To conclude, Public Reason and Political Autonomy provides a stimulating addition to the tradition of wide-ranging books about public reason. However, there are some argumentative moves that I do not find fully convincing. For instance, I am somewhat sceptical of Neufeld's choice of giving pride of place to the question of the justification of public reason. In my view, there is room to argue that public reason liberals simply should not worry about identifying the single best justification for their framework. At the end of the day, public reason liberalism is centred around bracketing all foundational questions of value that reach any deeper than widely acceptable reasonable political ideas. Moreover, I do not think that Neufeld's civic people justification for public reason does much work in linking together (and with the rest of the book) Chapters 3, 4 and 5's important discussions about ideal and non-ideal theory, the family, and education. Indeed, it seems to me that such discussions could stand independently of Neufeld's preferred approach to justification.
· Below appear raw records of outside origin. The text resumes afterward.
methylglyoxal degradation I in Klebsiella pneumoniae subsp. pneumoniae HS11286
Subsystem of Klebsiella_pneumoniae_subsp._pneumoniae_HS11286_Metacyc (JunGeng/Microbiota-D3), a genome-scale metabolic model of Klebsiella pneumoniae subsp. pneumoniae HS11286. It holds 3 reactions and 5 genes.

1. S-lactoylglutathione hydrolase;glyoxalase II (cytoplasmic);hydroxyacylglutathione hydrolase (GLYOXII-RXN), EC 3.1.2.6
   (R)-S-lactoylglutathione + H2O → (R)-lactate + glutathione + H+  (system)
   Genes: KPHS_09540 [YP_005225254.1] or KPHS_18350 [YP_005226135.1] or KPHS_36550 [YP_005227955.1]

2. D-lactate dehydrogenase (DLACTDEHYDROGFAD-RXN), EC 1.1.5.12
   (R)-lactate + UQ → pyruvate + UQH2  (system)
   Genes: KPHS_36330 [YP_005227933.1]

3. glyoxalase I (GLYOXI-RXN), EC 4.4.1.5
   (R)-S-lactoylglutathione ⇌ glutathione + methylglyoxal  (system)
   Genes: KPHS_29710 [YP_005227271.1]
* 4alpha-Methyl-5alpha-ergosta-8,14,24(28)-trien-3beta-ol <=> 4alpha-Methylfecosterol. 4alpha-Methyl-5alpha-ergosta-8,14,24(28)-trien-3beta-ol + NADPH + H+ <=> 4alpha-Methylfecosterol + NADP+ (R07483, EC 1.3.1.70). Catalysed by Delta14-sterol reductase: tm7sf2.
* 4alpha-Methylfecosterol <=> 24-Methylenelophenol (R07484, EC 5.3.3.5). Catalysed by cholestenol Delta-isomerase: ebp.
* Delta7-Avenasterol <=> 5-Dehydroavenasterol. Delta7-Avenasterol + 2 Ferrocytochrome b5 + Oxygen + 2 H+ <=> 5-Dehydroavenasterol + 2 Ferricytochrome b5 + 2 H2O (R07486, EC 1.14.19.20). Catalysed by Delta7-sterol 5-desaturase: sc5d.
* 5-Dehydroavenasterol <=> Isofucosterol (R07487, EC 1.3.1.21). Catalysed by 7-dehydrocholesterol reductase: dhcr7.
* Isofucosterol <=> beta-Sitosterol. Isofucosterol + NADPH + H+ <=> beta-Sitosterol + NADP+ (R07488, EC 1.3.1.-). Catalysed by Delta24-sterol reductase: dhcr24.
* Episterol <=> 5-Dehydroepisterol. Episterol + 2 Ferrocytochrome b5 + Oxygen + 2 H+ <=> 5-Dehydroepisterol + 2 Ferricytochrome b5 + 2 H2O (R07491, EC 1.14.19.20). Catalysed by Delta7-sterol 5-desaturase: sc5d.
* 5-Dehydroepisterol <=> 24-Methylenecholesterol (R07492, EC 1.3.1.21). Catalysed by 7-dehydrocholesterol reductase: dhcr7.
* 24-Methylenecholesterol <=> Campesterol. 24-Methylenecholesterol + NADPH + H+ <=> Campesterol + NADP+ (R07493, EC 1.3.1.-). Catalysed by Delta24-sterol reductase: dhcr24.
* (3S)-Citramalyl-CoA <=> Acetyl-CoA + Pyruvate (R00237, EC 4.1.3.25). Catalysed by (S)-citramalyl-CoA lyase: clybl (128609238).
* OPC8-CoA <=> trans-2-Enoyl-OPC8-CoA. OPC8-CoA + FAD <=> trans-2-Enoyl-OPC8-CoA + FADH2 (R07888, EC 1.3.3.6). Catalysed by acyl-CoA oxidase: acox3, acox1.
* 3-Oxo-OPC8-CoA <=> OPC6-CoA. OPC6-CoA + Acetyl-CoA <=> CoA + 3-Oxo-OPC8-CoA (R07891, EC 2.3.1.16). Catalysed by acetyl-CoA acyltransferase 1: acaa1.
* OPC6-CoA <=> trans-2-Enoyl-OPC6-CoA. OPC6-CoA + FAD <=> trans-2-Enoyl-OPC6-CoA + FADH2 (R07892, EC 1.3.3.6). Catalysed by acyl-CoA oxidase: acox3, acox1.
* 3-Oxo-OPC6-CoA <=> OPC4-CoA. OPC4-CoA + Acetyl-CoA <=> CoA + 3-Oxo-OPC6-CoA (R07895, EC 2.3.1.16). Catalysed by acetyl-CoA acyltransferase 1: acaa1.
* OPC4-CoA <=> trans-2-Enoyl-OPC4-CoA. OPC4-CoA + FAD <=> trans-2-Enoyl-OPC4-CoA + FADH2 (R07896, EC 1.3.3.6). Catalysed by acyl-CoA oxidase: acox3, acox1.
* 3-Oxo-OPC4-CoA <=> (+)-7-Isojasmonic acid CoA. (+)-7-Isojasmonic acid CoA + Acetyl-CoA <=> CoA + 3-Oxo-OPC4-CoA (R07899, EC 2.3.1.16). Catalysed by acetyl-CoA acyltransferase 1: acaa1.
* Pyruvate <=> Oxaloacetate. ATP + Pyruvate + HCO3- <=> ADP + Orthophosphate + Oxaloacetate (R00344, EC 6.4.1.1). Catalysed by pyruvate carboxylase: pcxb (128610144), pcxa (128622366).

I believe that Neufeld's book will be an interesting read for anyone working on public reason. In the future, however, public reason liberals might want to consider building their book projects around slightly different centres of gravity. For instance, taking inspiration from Neufeld's current research, political activism in non-ideal circumstances might well turn out to work better than the old problem of how to justify public reason to the unconvinced (Neufeld, Reference Neufeldforthcoming).